Here in the land of cheese, Wisconsin, I would have thought that they would have been able to top Seattle’s Finest, but it was not to be. Luckily, a little digging on the Internet revealed the holy grail of Mac and Cheese recipes. Tuesday Night has become our night for entertaining, so what better excuse than to present the Amazing Beecher’s Cheesy Pasta?
I could not get all the actual cheeses used in Beecher’s, but its not difficult to find some great ones out here. I used smoked mozzarella, cause I love a great smoked cheese, Fontina for a nice smooth sauce, and sharp cheddar to add a bite of flavor. To top it all off, I used a thin layer of cheddar/gruyere and a sprinkling of Panko breadcrumbs for a crunchy crust. I served it with a spicy honey glazed chicken, and a big green salad. MMMMMmmmmm. Perfection.
milk roux and cheese, ready to make sauce!
mmm, look at all that cheese
the extent of my baby kitchen!
ready to pop in the oven
Crusty on the top, hot cheesy deliciousness in the middle!
Mac and Cheese
12 ounces penne pasta
4 cups Beecher's Flagship Sauce (recipe follows)
1/2 cup cheddar, grated
1/2 cup Gruyere cheese, grated
1/4 Tsp chili powder
1/4 Tsp Paprika
Preheat oven to 350 degrees.
Oil or butter an 9x13 inch baking dish.
Cook the penne 2 minutes less than package directions. (It will finish cooking in the oven.) Rinse pasta in cold water and set aside.
Combine cooked pasta and Flagship Sauce in a medium bowl and mix carefully but thoroughly.
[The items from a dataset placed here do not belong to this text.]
Francisella frigiditurris CA97-1460
===================================

Carbohydrate-active enzymes of this genome, by CAZy family (locus or protein name [GenBank protein]).
Taxonomy ID: 1542390
Lineage: cellular organisms; Bacteria; Pseudomonadati; Pseudomonadota; Gammaproteobacteria; Thiotrichales; Francisellaceae; Francisella
Glycoside Hydrolases (GH) in 17 proteins; GlycosylTransferases (GT) in 17 proteins; Carbohydrate Esterases (CE) in 3 proteins; Auxiliary Activitys (AA) in 1 proteins; Carbohydrate-Binding Modules (CBM) in 8 proteins

GH2 (1): KX01_1827 (fragment) [APC97910.1]
GH3 (2): KX01_1241 [APC96766.1]; KX01_1141 [APC97955.1]
GH18 (1): KX01_1037 [APC96610.1]
GH18+CBM73+CBM5+CBM5 (1): KX01_1483 [APC96502.1]
GH23 (1): KX01_828 [APC96772.1]
GH31 (1): KX01_1376 [APC96580.1]
GH33 (1): KX01_827 [APC97025.1]
GH37 (1): KX01_360 [APC97883.1]
GH73 (1): KX01_1592 [APC96558.1]
GH77 (1): KX01_986 (MalQ) [APC97523.1]
GH102 (1): KX01_1609 [APC97732.1]
GHnc (2): KX01_1668 [APC97292.1]; KX01_1675 [APC97095.1]
GT2 (4): KX01_891 [APC96804.1]; KX01_1754 [APC97762.1]; KX01_709 [APC97633.1]; KX01_1347 [APC96830.1]
GT2+GT2 (1): KX01_419 [APC97391.1]
GT4 (1): KX01_1762 [APC97590.1]
GT5 (1): KX01_984 (GlgA) [APC96306.1]
GT9 (2): KX01_197 (WaaC) [APC96520.1]; KX01_534 (WaaF) [APC97243.1]
GT19 (1): KX01_789 (LpxB) [APC97815.1]
GT28 (1): KX01_1128 (MurG) [APC97709.1]
GT30 (1): KX01_795 [APC96754.1]
GT35 (1): KX01_985 (GlgP) [APC97072.1]
GT39 (1): KX01_422 [APC97618.1]
GT119 (1): KX01_1022 (FtsW) [APC96833.1]
GT121 (1): KX01_418 [APC96731.1]
GTnc (1): KX01_1543 [APC97326.1]
CE9 (1): KX01_1179 (NagA) [APC97114.1]
CE11 (1): KX01_552 (LpxC) [APC97010.1]
CE15 (1): KX01_274 [APC96701.1]
AA10+CBM5+CBM73 (1): KX01_608 [APC97874.1]
CBM5+CBM5 (1): KX01_865 [APC97862.1]
CBM48+GH13 (2): KX01_980 (PulA) [APC97776.1]; KX01_981 (GlgB) [APC96389.1]
CBM73+GH19 (1): KX01_74 [APC97898.1]
Pathway: alpha-Linolenic acid metabolism - Saccharolobus sp. A20
KEGG pathway sula00592
Organism: Saccharolobus sp. A20 (Prokaryotes > Archaea > Thermoproteota > Saccharolobus)
Class: Metabolism > Lipid metabolism

## Reactions
3-Oxo-OPC8-CoA => OPC6-CoA. OPC6-CoA + Acetyl-CoA <=> CoA + 3-Oxo-OPC8-CoA (R07891, EC 2.3.1.16). Catalysed by acetyl-CoA acyltransferase: BFU36_06665.
3-Oxo-OPC6-CoA => OPC4-CoA. OPC4-CoA + Acetyl-CoA <=> CoA + 3-Oxo-OPC6-CoA (R07895, EC 2.3.1.16). Catalysed by acetyl-CoA acyltransferase: BFU36_06665.
3-Oxo-OPC4-CoA => (+)-7-Isojasmonic acid CoA. (+)-7-Isojasmonic acid CoA + Acetyl-CoA <=> CoA + 3-Oxo-OPC4-CoA (R07899, EC 2.3.1.16). Catalysed by acetyl-CoA acyltransferase: BFU36_06665.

Scrape the pasta into the prepared baking dish. Sprinkle the top with the cheeses and then the chili powder and paprika. Bake, uncovered, for 20 minutes. Let sit for 5 minutes before serving.
1/4 cup (1/2 stick) unsalted butter
1/3 cup all-purpose flour
3 cups milk
3/12 cups semihard cheese, (I used cheddar)
1 1/2 cup grated semisoft cheese, (I mixed smoked mozzarella and Fontina)
1/2 teaspoon kosher salt
1/2 tsp Chili Powder
1/2 tsp Paprika
1/2 tsp Cayenne Pepper
1/4 teaspoon garlic powder
Melt the butter in a heavy-bottom saucepan over medium heat and whisk in the flour. Continue whisking and cooking for 2 minutes. Slowly add the milk, whisking constantly. Cook until the sauce thickens, about 10 minutes, stirring frequently. Remove from the heat. Add the cheese, salt, chili powder, paprika, cayenne pepper and garlic powder. Stir until the cheese is melted and all ingredients are incorporated, about 3 minutes. Use immediately, or refrigerate for up to three days.